▶ _EXERCISE AIM_
Reproduce only the lines of the material below that start at the line containing "- och1: och1delta" and stop at the line containing "- omh3: omh3delta". Keep both end lines.

▶ _MATERIAL FOR THIS TASK_
Organism: Drosophila melanogaster
Source: Alliance of Genome Resources curated wild-type expression

Genes expressed here (1):
- tll (tailless): (embryonic stage 11, in situ reporter) PMID:12835380; (embryonic stage 10, in situ reporter) PMID:12835380

Structure: Pcv8 neuroblast
Neuroblast 8 of the ventral central protocerebrum.
Identifier: FBbt:00006005
Parent terms: is a ventral central protocerebral neuroblast
microRNA set: retromer complex (GO:0030904)
Species: Mus musculus
Database: miEAA, GO Annotations indirect mature

microRNAs (88):
mmu-miR-466i-5p, mmu-miR-5125, mmu-miR-1946a, mmu-miR-804, mmu-miR-1b-5p, mmu-miR-717, mmu-miR-3097-3p, mmu-miR-467f, mmu-miR-361-5p, mmu-miR-3471, mmu-miR-30b-5p, mmu-miR-544-5p, mmu-miR-721, mmu-miR-665-3p, mmu-miR-1195, mmu-miR-181a-5p, mmu-miR-339-5p, mmu-miR-130a-3p, mmu-miR-19b-3p, mmu-miR-344e-3p, mmu-miR-669m-5p, mmu-miR-466l-5p, mmu-miR-30e-5p, mmu-miR-362-3p, mmu-let-7b-5p,
mmu-miR-30c-5p, mmu-miR-466d-5p, mmu-miR-1941-5p, mmu-miR-3473d, mmu-miR-1968-5p, mmu-miR-669f-3p, mmu-miR-703, mmu-miR-301b-3p, mmu-miR-10a-5p, mmu-miR-5098, mmu-miR-136-5p, mmu-miR-384-5p, mmu-miR-546, mmu-miR-329-3p, mmu-miR-297b-3p, mmu-miR-149-5p, mmu-miR-1199-5p, mmu-miR-302c-3p, mmu-miR-9-5p, mmu-miR-3110-5p, mmu-miR-574-5p, mmu-miR-743b-3p, mmu-miR-706, mmu-miR-690, mmu-miR-541-5p,
mmu-miR-466p-3p, mmu-miR-802-5p, mmu-miR-7b-5p, mmu-miR-466m-3p, mmu-miR-17-5p, mmu-miR-590-3p, mmu-miR-467g, mmu-miR-148a-3p, mmu-miR-3965, mmu-miR-466n-5p, mmu-miR-466d-3p, mmu-miR-10b-5p, mmu-miR-466b-3p, mmu-miR-466j, mmu-miR-410-3p, mmu-miR-301a-3p, mmu-miR-3089-5p, mmu-miR-466f-3p, mmu-miR-466c-3p, mmu-miR-712-5p, mmu-miR-344d-3p, mmu-miR-466m-5p, mmu-miR-148b-3p, mmu-miR-30d-5p, mmu-miR-24-3p,
mmu-miR-152-3p, mmu-miR-743a-3p, mmu-miR-466h-5p, mmu-miR-130b-3p, mmu-miR-674-5p, mmu-miR-340-5p, mmu-miR-466a-3p, mmu-miR-30a-5p, mmu-miR-466o-3p, mmu-miR-466e-3p, mmu-miR-466k, mmu-miR-19a-3p, mmu-miR-26a-5p
GO term: glutaminyl-tRNA aminoacylation
Species: Mus musculus
Database: Gene Ontology annotations
Description: The process of coupling glutamine to glutaminyl-tRNA, catalyzed by glutaminyl-tRNA synthetase. The glutaminyl-tRNA synthetase is a class-I synthetase. The activated amino acid is transferred to the 2'-OH group of a glutamine-accetping tRNA. The 2'-O-aminoacyl-tRNA will ultimately migrate to the 3' position via transesterification.
Identifier: GO:0006425
Parent terms: is a tRNA aminoacylation for protein translation
Aspect: biological process
Evidence codes: IBA biological aspect of ancestor; IEA electronic annotation; ISO sequence orthology; ISS sequence or structural similarity

Genes annotated directly (2):
- Lars1 (leucyl-tRNA synthetase 1): involved in, IEA; ISO
- Qars1 (glutaminyl-tRNA synthetase 1): involved in, IEA; ISS; IBA; ISO
ZBTB22 (zinc finger and BTB domain containing 22)
Homo sapiens, ChEA3 tissue library, hematopoietic

Content: genes co-expressed with the factor in samples of this tissue

Co-expressed genes (300):
ANAPC2, CHPF2, ARHGEF2, TSC22D4, PBX2, INPPL1, SUN2, CLCN7, PNPLA2, PARP10, FURIN, PPP1R9B, WDTC1, LRCH4, CIC, DCAF15, AKT1, PKN1, NEURL4, ARHGAP4, ATXN7L3, CAPN1, SH3BP5L, FLNA, BAG6,
PIEZO1, TMEM259, ARHGEF1, HDAC10, ACADS, ACADVL, DGKZ, MGAT4B, PPP6R1, ZBTB7B, CICP14, EHBP1L1, ISY1-RAB43, ABHD17A, LMF2, RP11-958N24.1, MAFK, GRK2, ARHGAP45, SLC38A10, GRK6, PNPLA6, HNRNPUL1, RAB5C, GMIP,
ZNF598, MAPK8IP3, PPP1R12C, APH1A, LENG8, ACAP3, STAT6, GNAI2, LAMP1, MARK2, USP19, SDF4, ZNF768, RASAL3, TBC1D9B, PRRC2A, CYBA, FBRS, MAF1, HNRNPL, GNB2, PLXNB2, MYH9, CSNK1G2, LASP1,
MBOAT7, FBXL19, PLEKHM2, SNRNP70, SBNO2, NDOR1, WDR81, TLE5, GRINA, DPP7, PRR12, KIFC2, FLII, KDM5C, NBEAL2, PKD1P1, LSM14B, NELFB, FZR1, PACSIN2, UBALD1, FOXO4, RALY, ACTN4, U2AF2,
ZNF316, DNM2, SBF1, USF2, RP11-1212A22.1, PREX1, RAB35, DDX39B, RAB40C, OS9, TRAF7, ZDHHC8, KLF13, SENP3, GSK3A, FKBP8, REXO1, ABHD16B, CLASRP, LEMD2, ZYX, BTBD2, SH3BP1, RNF166, NUMA1,
SPI1, CDKN1B, INO80E, KLF16, ZNF865, CORO1B, CAPN15, TLN1, RIN3, WASH5P, SRRM2, OGFR, TELO2, EFHD2, DNAJB2, KCNAB2, ERF, ARHGDIA, CORO1A, TMEM102, ATXN2L, UBTF, ARAP1, GANAB, MAZ,
CSK, MYO1G, LTB4R2, SCAF1, RP3-431A14.4, VIM, CLPTM1, BRD2, ELF4, IZUMO4, ACIN1, RPS6KA4, TGFB1, CHMP4B, IMPDH1, PLXND1, MBD6, EEF2, SCYL1, CTSZ, RASGRP2, NOP53, MTA1, ACTR1B, GNB1,
EIF4H, OSBPL5, NOP9, ARFGAP1, RPL23AP42, NCOR2, MAN2B1, ZMIZ2, PBXIP1, LIMD2, NAPRT, SLC26A1, NUCB1, SLC75A1, ZNF219, DLG4, RNPEPL1, JUNB, PGAP6, FBXW5, KHNYN, SF3A2, MOGS, ZNF646, PLCB2,
USP20, RP4-816N1.8, AHNAK, CTC-281F24.5, ESRRA, TPP1, ADD1, SSH3, PPAN-P2RY11, HSF1, NPEPL1, TPT1, WAS, CITED2, MYO15B, CARD9, MGAT1, DGCR2, CNOT3, MID1IP1, MYO9B, RALGDS, HDGF, SKIC2, AC000078.5,
FMNL1, UNC13D, ZNF837, ZC3H3, CCDC188, SLC6A6, SIPA1, AC005943.2, UNC93B1, YKT6, PITPNM1, SLC52A2, INTS1, CHD3, PFKL, SH3GLB2, DNAJC5, VSIR, PCNX3, TEPSIN, RP11-343C2.11, XBP1, RELA, TMEM129, RPL26,
MYO1F, ATN1, ZNF777, PCBP1, LZTS2, PPP6R2, SYNGAP1, MIB2, P2RY4, MAP3K11, TGOLN2, HLA-A, HNRNPUL2-BSCL2, AC093162.5, USP5, MCL1, NFKBIL1, TCIRG1, RPS24, ITGB2, PHRF1, ZNF787, ARHGAP33, STAC3, GRAMD4,
ZBTB12, VASP, RPL23AP72, HLA-B, DAZAP1, RP11-488L18.4, APOBR, SART1, DDX17, G6PD, R3HDM4, TYK2, DYNLL2, CAMTA2, LRP10, RARA, SEPTIN9, TOR2A, MXD4, H1-10, NACC1, PPP1R15A, ARRB2, ATP6AP1, AMDHD2
# Mouse Motor Cortex-cluster-Pvalb+ Vipr2+ GABAergic Neuron 2

Organism: Mus musculus
Source: Enrichr library Azimuth 2023
Set type: marker genes of a cell type
Resource: https://azimuth.hubmapconsortium.org/

Genes (9):
- Mctp2 (multiple C2 domains, transmembrane 2)
- Pde3a (phosphodiesterase 3A, cGMP inhibited)
- Kcnc2 (potassium voltage gated channel, Shaw-related subfamily, member 2)
- Erbb4 (erb-b2 receptor tyrosine kinase 4)
- Il1rapl2 (interleukin 1 receptor accessory protein-like 2)
- Kit (Kit proto-oncogene receptor tyrosine kinase)
- Vipr2 (vasoactive intestinal peptide receptor 2)
- Sox5 (SRY (sex determining region Y)-box 5)
- Pvalb (parvalbumin)
Set: oxytetracycline BOSS
Species: Homo sapiens
Database: Enrichr library DSigDB
Set type: genes related to a drug: targets, kinase assay hits, perturbation signatures and literature links
Resource: http://tanlab.ucdenver.edu/DSigDB/DSigDBv1.0/

Genes (46):
- PABPC1 (poly(A) binding protein cytoplasmic 1)
- BAZ2B (bromodomain adjacent to zinc finger domain 2B)
- POLB (DNA polymerase beta)
- MAPT (microtubule associated protein tau)
- VCP (valosin containing protein)
- PAFAH1B3 (platelet activating factor acetylhydrolase 1b catalytic subunit 3)
- RECQL (RecQ like helicase)
- TNNI3 (troponin I3, cardiac type)
- BBS9 (Bardet-Biedl syndrome 9)
- DNMT1 (DNA methyltransferase 1)
- GPX1 (glutathione peroxidase 1)
- BCL2L1 (BCL2 like 1)
- HIF1A (hypoxia inducible factor 1 subunit alpha)
- SOD1 (superoxide dismutase 1)
- TNNT2 (troponin T2, cardiac type)
- KSR1 (kinase suppressor of ras 1)
- PPP1CA (protein phosphatase 1 catalytic subunit alpha)
- WRN (WRN RecQ like helicase)
- MPI (mannose phosphate isomerase)
- ARNT (aryl hydrocarbon receptor nuclear translocator)
- GSTO1 (glutathione S-transferase omega 1)
- RIN1 (Ras and Rab interactor 1)
- FBN1 (fibrillin 1)
- MCL1 (MCL1 apoptosis regulator, BCL2 family member)
- PAFAH2 (platelet activating factor acetylhydrolase 2)
- POLK (DNA polymerase kappa)
- EIF4G1 (eukaryotic translation initiation factor 4 gamma 1)
- EHMT2 (euchromatic histone lysine methyltransferase 2)
- ABL1 (ABL proto-oncogene 1, non-receptor tyrosine kinase)
- SUMO1 (small ubiquitin like modifier 1)
- CBX1 (chromobox 1)
- PLK1 (polo like kinase 1)
- KDM4A (lysine demethylase 4A)
- POLH (DNA polymerase eta)
- KAT2A (lysine acetyltransferase 2A)
- CTDSP1 (CTD small phosphatase 1)
- TNNC1 (troponin C1, slow skeletal and cardiac type)
- CACNA1H (calcium voltage-gated channel subunit alpha1 H)
- PLA2G7 (phospholipase A2 group VII)
- FEN1 (flap structure-specific endonuclease 1)
- GLS (glutaminase)
- EIF4H (eukaryotic translation initiation factor 4H)
- TACC3 (transforming acidic coiled-coil containing protein 3)
- THRB (thyroid hormone receptor beta)
- SLC7A1 (solute carrier family 7 member 1)
- PAFAH1B2 (platelet activating factor acetylhydrolase 1b catalytic subunit 2)
RAD51D, ZNF35, DNAJC24, CCDC57, ABHD17C, CHMP3, COMMD6, PIERCE2, BCO2, HMCES, C5orf63, DDX21, DTYMK, SLC4A8, SLCO4C1, NME5, H2AC6, CMTM6, CAPZA2, ZNF101, MCOLN1, SAYSD1, MZF1, ALDH3A2, HGS,
KLHL7, RPL39, ANKRD62, PPP1R12B, LYNX1, RHBDF2, ALDH1A2, SLC20A2, SLC33A2, WRNIP1, MTIF2, PNN, FOXC1, TSLP, SULF1, ITGA7, ZC2HC1A, PPP2R5C, LIG1, SNX1, ALKBH5, THUMPD3, ABCC1, LAPTM4A, DNAJC7,
ATL2, ACSS2, ANKRD22, SNX27, PAG1, FAM229B, SLX4IP, AJAP1, BFAR, TNS3, SLC4A4, SEPTIN11, L3MBTL1, AIG1, NALCN, AKR1D1, TYRP1, PAFAH2, YWHAH, CDK17, SOCS5, MTMR12, SYMPK, DCTN3, LINC02961,
NECTIN3, UQCRC1, TGFBR1, H2AC4, BHLHE40, VANGL2, PTCRA, MTFR1, CEP170, GAPVD1, CFAP36, STX2, LGALS3, GGH, ACBD5, ELP4, CFAP61, ZNF678, TMUB2, ZNF493, PDCD2, CCN1, INTS2, ZKSCAN4, KLHDC10,
DOC2A, COL8A1, IKBKB, TRMT6, SNX8, TSPAN12, TRPS1, USF3, ADGRV1, HTT, DR1, PHF1, UQCC1, B3GALT4, ATXN1, ZNF695, ADCY9, SLC16A1, SMIM7, PDPK1, VPS25, KRAS, TRIM11, C17orf100, H2BC11,
ZNF761, CPEB4, CC2D1A, ANAPC13, MON2, MARCHF2, CFL2, OSMR, ACOT7, ZRANB3, AP2M1, PRELID2, AKAP10, ZFP69, XAF1, PAPPA, EMC7, ZWILCH, ZNF212, TNFRSF17, NUP88, ZNF787, GOLT1B, NDUFAF5, ZNF3,
ANAPC10, ITK, ZNF563, SPOCK2, AVPI1, MAD2L2, XRCC6, HEY2, PAPSS2, OSBP2, STK3, GAS6, CKS2, U2AF1L4, SNRPB, SIGIRR, PPP2R1B, MARCHF10, RIPOR3, CDK20, ZFP41, ARHGEF9, MRPL20, SLC9D1, SF3A3,
ZNF316, PHF21B, ARHGEF12, NAA15, SLC39A14, TOE1, STPG1, PDXP, TMCO1, ADNP, OXCT1, LARP7, PRPF38B, ATP5MJ, UPRT, ATAD5, GOLGA3, CTR9, RPS28, AKR1E2, TRAJ27, EFTUD2, C19orf73, CASTOR3P, LAMTOR5,
FYRD1, CMIP, TLE6, RPAIN, DBP, GART, HDAC7, DEAF1, NOPCHAP1, BZW1, RDH13, TRIM55, DNAJC13, TNFSF4, OSBPL11, FLYWCH2, ZC3H3, SNAP47, CCDC8, ZPR1, PMS1, CD44, PITX2, LMAN1L, NUDT6,
CDCA7L, NEU4, PDGFRB, ARHGAP19, CCL24, SLC30A1, COPS5, CEMIP2, GABRA2, OAZ1, ZNF384, KMT2E, RNF141, FOXP2, MAN2A1, RFX3, UBE2H, ROGDI, PEX16, ZC3H12A, RPL36AL, MKS1, SLC66A1, KLHL18, MORN2,
OGDHL, THEMIS2, FOXL1, CNKSR3, EED, MIA, RALB, ANKRD16, SARNP, LMO4, DNAL4, RPL36A, CD3G, TGFB1, MED24, TBC1D8B, EVL, WDR20, PPP6C, SAV1, ZNF681, UGP2, LIMK2, MYOM3, H2AC12,
GNB4, SHC4, RERG, ZNF280D, TMX4, VEGFA, STAT2, RREB1, MFAP3L, EPG5, PGK2, SPACA6, DUSP6, PSMD12, UBASH3B, ONECUT2, CWF19L1, NUP188, ZNF503, GNAT2, MN1, FAM204A, COL16A1, HILPDA, RNF6,
HSF2BP, PRADC1, CLK1, JAK1, RAI14, UVRAG, AKAP7, TMEM131, SCN5A, ERVK3-1, TMEM214, PRPF4, GPHN, BMERB1, RAB3IP, KRT7, ARHGAP4, DMXL2, EPC2, GINS3, ZC3H6, ARF3, ZNF552, MAPK1IP1L, TUBB3,
DDRGK1, WDR36, FAM168B, UBXN2B, TNS1, CASP2, SNRNP70, KHDRBS1, MTARC2, UBA5, PCBD2, RGMA, SPCS2, FAM219B, STARD7, ZNF497, TMEM230, PAK4, SEC11A, OARD1, CCDC59, NCOR1, BCL2L12, CYB561D1, POLH,
Disease: Blastic plasmacytoid dendritic cell neoplasm (BPDCN)
Species: Homo sapiens
Database: DisGeNET, all sources
UMLS: C4509017
Class: Neoplastic Process

Score below 0.1, mostly text-mined (9):
- IL3RA (interleukin 3 receptor subunit alpha)
- NCAM1 (neural cell adhesion molecule 1)
- IL3 (interleukin 3)
- ETV6 (ETS variant transcription factor 6)
- MYC (MYC proto-oncogene, bHLH transcription factor)
- ZRSR2 (zinc finger CCCH-type, RNA binding motif and serine/arginine rich 2)
- TET2 (tet methylcytosine dioxygenase 2)
- PBRM1 (polybromo 1)
- ASXL1 (ASXL transcriptional regulator 1)
# dolichyl diphosphate biosynthetic process

Organism: Rattus norvegicus
Source: Gene Ontology annotations
Aspect: biological process
Evidence codes: IEA electronic annotation; ISO sequence orthology

The chemical reactions and pathways resulting in the formation of dolichyl diphosphate, a diphosphorylated dolichol derivative.

Genes annotated directly (2):
- Dhdds (dehydrodolichyl diphosphate synthase subunit): involved in, IEA; ISO
- Nus1 (NUS1 dehydrodolichyl diphosphate synthase subunit): involved in, IEA; ISO

Identifier: GO:0006489
Synonyms: dolichyl diphosphate anabolism; dolichyl diphosphate biosynthesis; dolichyl diphosphate formation; dolichyl diphosphate synthesis
Parent terms: is a phospholipid biosynthetic process; part of dolichol-linked oligosaccharide biosynthetic process
- nuc2: nuc2-663 (amino_acid_mutation, Not assayed or wild type, cell growth assay) PMID:2297790
- nup189: nup189n-GFP (fusion_or_chimera, Not assayed or wild type, cell growth assay) PMID:24637836
- nup211: nup211-Cdelta129 (partial_amino_acid_deletion, Not assayed or wild type, cell growth assay) PMID:41974504; nup211-Cdelta584 (partial_amino_acid_deletion, Not assayed or wild type, cell growth assay) PMID:41974504; nup211-Cdelta321 (partial_amino_acid_deletion, Not assayed or wild type, cell growth assay) PMID:41974504; 6 more
- nup60: nup60delta (deletion, cell growth assay) PMID:37787768
- nup85 (nucleoporin Nup85): ptr5-1 (amino_acid_mutation, cell growth assay) PMID:22240020
- och1: och1delta (deletion, cell growth assay) PMID:27168121
- oct1: oct1delta (deletion, cell growth assay) PMID:37787768
- oga1: oga1+ (wild_type, Overexpression, cell growth assay) PMID:23640107
- ogm1: ogm1delta (deletion, cell growth assay) PMID:15809069
- ogm4: ogm4delta (deletion, cell growth assay) PMID:37787768; ogm4delta (deletion, cell growth assay) PMID:15809069
- omh3: omh3delta (deletion, cell growth assay) PMID:19054127
- omh6: omh6delta (deletion, cell growth assay) PMID:37787768; omh6delta (deletion, cell growth assay) PMID:19054127
- orb6 (serine/threonine protein kinase Orb6): orb6-as2 (amino_acid_mutation, microscopy) PMID:19646873
- pab1: pab1::ura4+ (disruption, Not assayed or wild type, cell growth assay) PMID:9078365; pab1-4 (unknown, Not assayed or wild type, cell growth assay) PMID:20876564
- pac1: pac1-T289 (partial_amino_acid_deletion, Not assayed or wild type, cell growth assay) PMID:7616961; pac1-G178S (amino_acid_mutation, Overexpression, cell growth assay) PMID:7616961; pac1-A346V,A347V (amino_acid_mutation, Overexpression, cell growth assay) PMID:7616961; 8 more
- pac3: pac3delta (deletion, cell growth assay) PMID:37787768
- pac4: pac4delta (deletion, cell growth assay) PMID:37787768
- pal1: pal1delta (deletion, cell growth assay) PMID:25720772
- pck1: pck1delta (deletion, cell growth assay) PMID:15821139
- pck2: pck2delta (deletion, cell growth assay) PMID:37787768; pck2delta (deletion, cell growth assay) PMID:15821139
- pcp1: pcp1-18 (amino_acid_mutation, Not assayed or wild type, cell growth assay) PMID:38985524; pcp1-14 (amino_acid_mutation, Not assayed or wild type, cell growth assay) PMID:24937146; pcp1-14 (amino_acid_mutation, Not assayed or wild type, cell growth assay) PMID:38985524; 1 more
- pef1: pef1delta (deletion, cell growth assay) PMID:15821139
- pek1: pek1delta (deletion, cell growth assay) PMID:37787768
- pfa5 (palmitoyltransferase Pfa5): pfa5delta (deletion, cell growth assay) PMID:37787768
- pfd5: pfd5delta (deletion, cell growth assay) PMID:37787768
- pfl8: pfl8delta (deletion, cell growth assay) PMID:37787768
- pgl1: pgl1delta (deletion, cell growth assay) PMID:37787768
- pha2: pha2delta (deletion, cell growth assay) PMID:37787768
- pho7: pho7-R323A-TAP (amino_acid_mutation, Not assayed or wild type, cell growth assay) PMID:30212894; pho7-delta272-738 (partial_amino_acid_deletion, Not assayed or wild type, cell growth assay) PMID:28811350; pho7-delta184-738 (partial_amino_acid_deletion, Not assayed or wild type, cell growth assay) PMID:28811350; 8 more
- phx1: phx1delta (deletion, cell growth assay) PMID:22646093
- pik3 (phosphatidylinositol 3-kinase Pik3): pik3::ura4 (disruption, Not assayed or wild type, cell growth assay) PMID:7772832; pik3delta (deletion, cell growth assay) PMID:31941401; pik3delta (deletion, cell growth assay) PMID:8719881
- pim1: pim1-46 (unknown, cell growth assay) PMID:21324894
- pkd2: pkd2-B42 (amino_acid_deletion_and_mutation, Not assayed or wild type, cell growth assay) PMID:35099006
- plc1: plc1delta (deletion, cell growth assay) PMID:9191269
- plo1: plo1-ts2 (amino_acid_mutation, Not assayed or wild type, cell growth assay) PMID:40161431; plo1-ts35 (unknown, Not assayed or wild type, cell growth assay) PMID:40161431; plo1-ts35 (unknown, Not assayed or wild type, cell growth assay) PMID:41354344; 1 more
- pmh1: pmh1-26 (amino_acid_mutation, Not assayed or wild type, cell growth assay) PMID:15829570
regulation of phosphatidylcholine catabolic process
Homo sapiens, miEAA, miRPathDB GO Biological process mature

microRNAs (1):
- hsa-miR-450b-5p
Compound: Deguelin
Species: Homo sapiens
Database: DSigDB
Evidence: ChEMBL activity

Targets (4):
- CYP2C19 (cytochrome P450 family 2 subfamily C member 19): Potency 5011.9 nM; AC50 5011.87 nM
- CYP2D6 (cytochrome P450 family 2 subfamily D member 6 (gene/pseudogene)): AC50 63.1 nM; Potency 63.1 nM
- CYP3A4 (cytochrome P450 family 3 subfamily A member 4): Potency 15848.9 nM; AC50 15848.9 nM
- TSHR (thyroid stimulating hormone receptor): Potency 19952.6 nM
Disease: autosomal recessive intellectual developmental disorder 58
Species: Rattus norvegicus
Database: Rat Genome Database disease ontology annotations
Description: An autosomal recessive intellectual developmental disorder that has material basis in homozygous or compound heterozygous mutation in the ELP2 gene on chromosome 18q12.
Identifier: DOID:0081220
Synonyms: ELP2-RELATED CONDITION; ELP2-RELATED DISORDERS; INTELLECTUAL DISABILITY, AUTOSOMAL RECESSIVE 58; Mental Retardation, Autosomal Recessive 58; MRT58
Parent terms: is a autosomal recessive intellectual developmental disorder
Evidence codes: ISO sequence orthology

Genes annotated directly (1):
- Elp2 (elongator acetyltransferase complex subunit 2): ISO from OMIM; ISO from ClinVar PMID:25741868
Organism: Xenopus laevis
Source: Gene Ontology annotations
Aspect: molecular function
Evidence codes: IEA electronic annotation

Genes annotated directly: enables, IEA (30):
sema3d.L, sema3c.S, sema6a.S, sema6c.S, sema3b.S, sema3f.L, sema4c.S, sema3a.L, sema4g.S, sema3b.L, sema4g.L, sema6a.L, sema4b.S, sema5b.L, sema3c.L, sema4d.L, sema4c.L, sema3fl.L, sema3a.S, sema5b.S, sema6b.L, sema6b.S, sema3f.S, sema3fl.S, sema3d.S,
sema4a.S, sema6c.L, sema3e.S, sema4d.S, sema4b.L

GO term: semaphorin receptor binding
Binding to a semaphorin receptor.
Identifier: GO:0030215
Parent terms: is a signaling receptor binding
Organism: Xenopus laevis
Source: Alliance of Genome Resources disease annotations
Evidence codes: IEA electronic annotation

Associated genes (5):
- gstp1.L (glutathione S-transferase pi 1 L homeolog): marker via orthology, IEA based on GSTP1 (Hsa)
- mmp3.L (matrix metallopeptidase 3 L homeolog): marker via orthology, IEA based on MMP3 (Hsa)
- mmp9.2.L (matrix metallopeptidase 9 gene 2 L homeolog): marker via orthology, IEA based on MMP9 (Hsa)
- mmp9.2.S (matrix metallopeptidase 9 gene 2 S homeolog): marker via orthology, IEA based on MMP9 (Hsa)
- mmp9.S (matrix metallopeptidase 9 gene 1 S homeolog): marker via orthology, IEA based on MMP9 (Hsa)

Disease: conjunctivochalasis
A conjunctival disease characterized by the presence of excess folds of the conjunctiva located between the globe of the eye and the eye-lid margin.
Identifier: DOID:4250
Parent terms: is a conjunctival disease
Organism: Rattus norvegicus
Source: miEAA, miRWalk GO mature

microRNAs (1):
- rno-miR-1-3p

microRNA set: GO0060373 regulation of ventricular cardiac muscle cell membrane depolarization
Organism: Drosophila melanogaster
Source: Gene Ontology annotations
Aspect: molecular function
Evidence codes: IBA biological aspect of ancestor

Genes annotated directly (2):
- foi (fear-of-intimacy): enables, IBA
- Zip71B (Zinc/iron regulated transporter-related protein 71B): enables, IBA

Further genes annotated to more specific terms (1):
Ndae1

GO term: monoatomic cation:bicarbonate symporter activity
Enables the transfer of a solute or solutes from one side of a membrane to the other according to the reaction: monoatomic cation(out) + HCO3-(out) = monoatomic cation(in) + HCO3-(in).
Identifier: GO:0140410
Synonyms: monoatomic cation:hydrogencarbonate symporter activity
Parent terms: is a bicarbonate transmembrane transporter activity; is a solute:monoatomic cation symporter activity
Child terms with annotated genes: sodium:bicarbonate symporter activity (1)
Organism: Homo sapiens
Source: miEAA, miRWalk GO mature

microRNAs (1):
- hsa-miR-335-5p

microRNA set: GO0051970 negative regulation of transmission of nerve impulse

▶ _ANSWER SPACE_
- och1: och1delta (deletion, cell growth assay) PMID:27168121
- oct1: oct1delta (deletion, cell growth assay) PMID:37787768
- oga1: oga1+ (wild_type, Overexpression, cell growth assay) PMID:23640107
- ogm1: ogm1delta (deletion, cell growth assay) PMID:15809069
- ogm4: ogm4delta (deletion, cell growth assay) PMID:37787768; ogm4delta (deletion, cell growth assay) PMID:15809069
- omh3: omh3delta (deletion, cell growth assay) PMID:19054127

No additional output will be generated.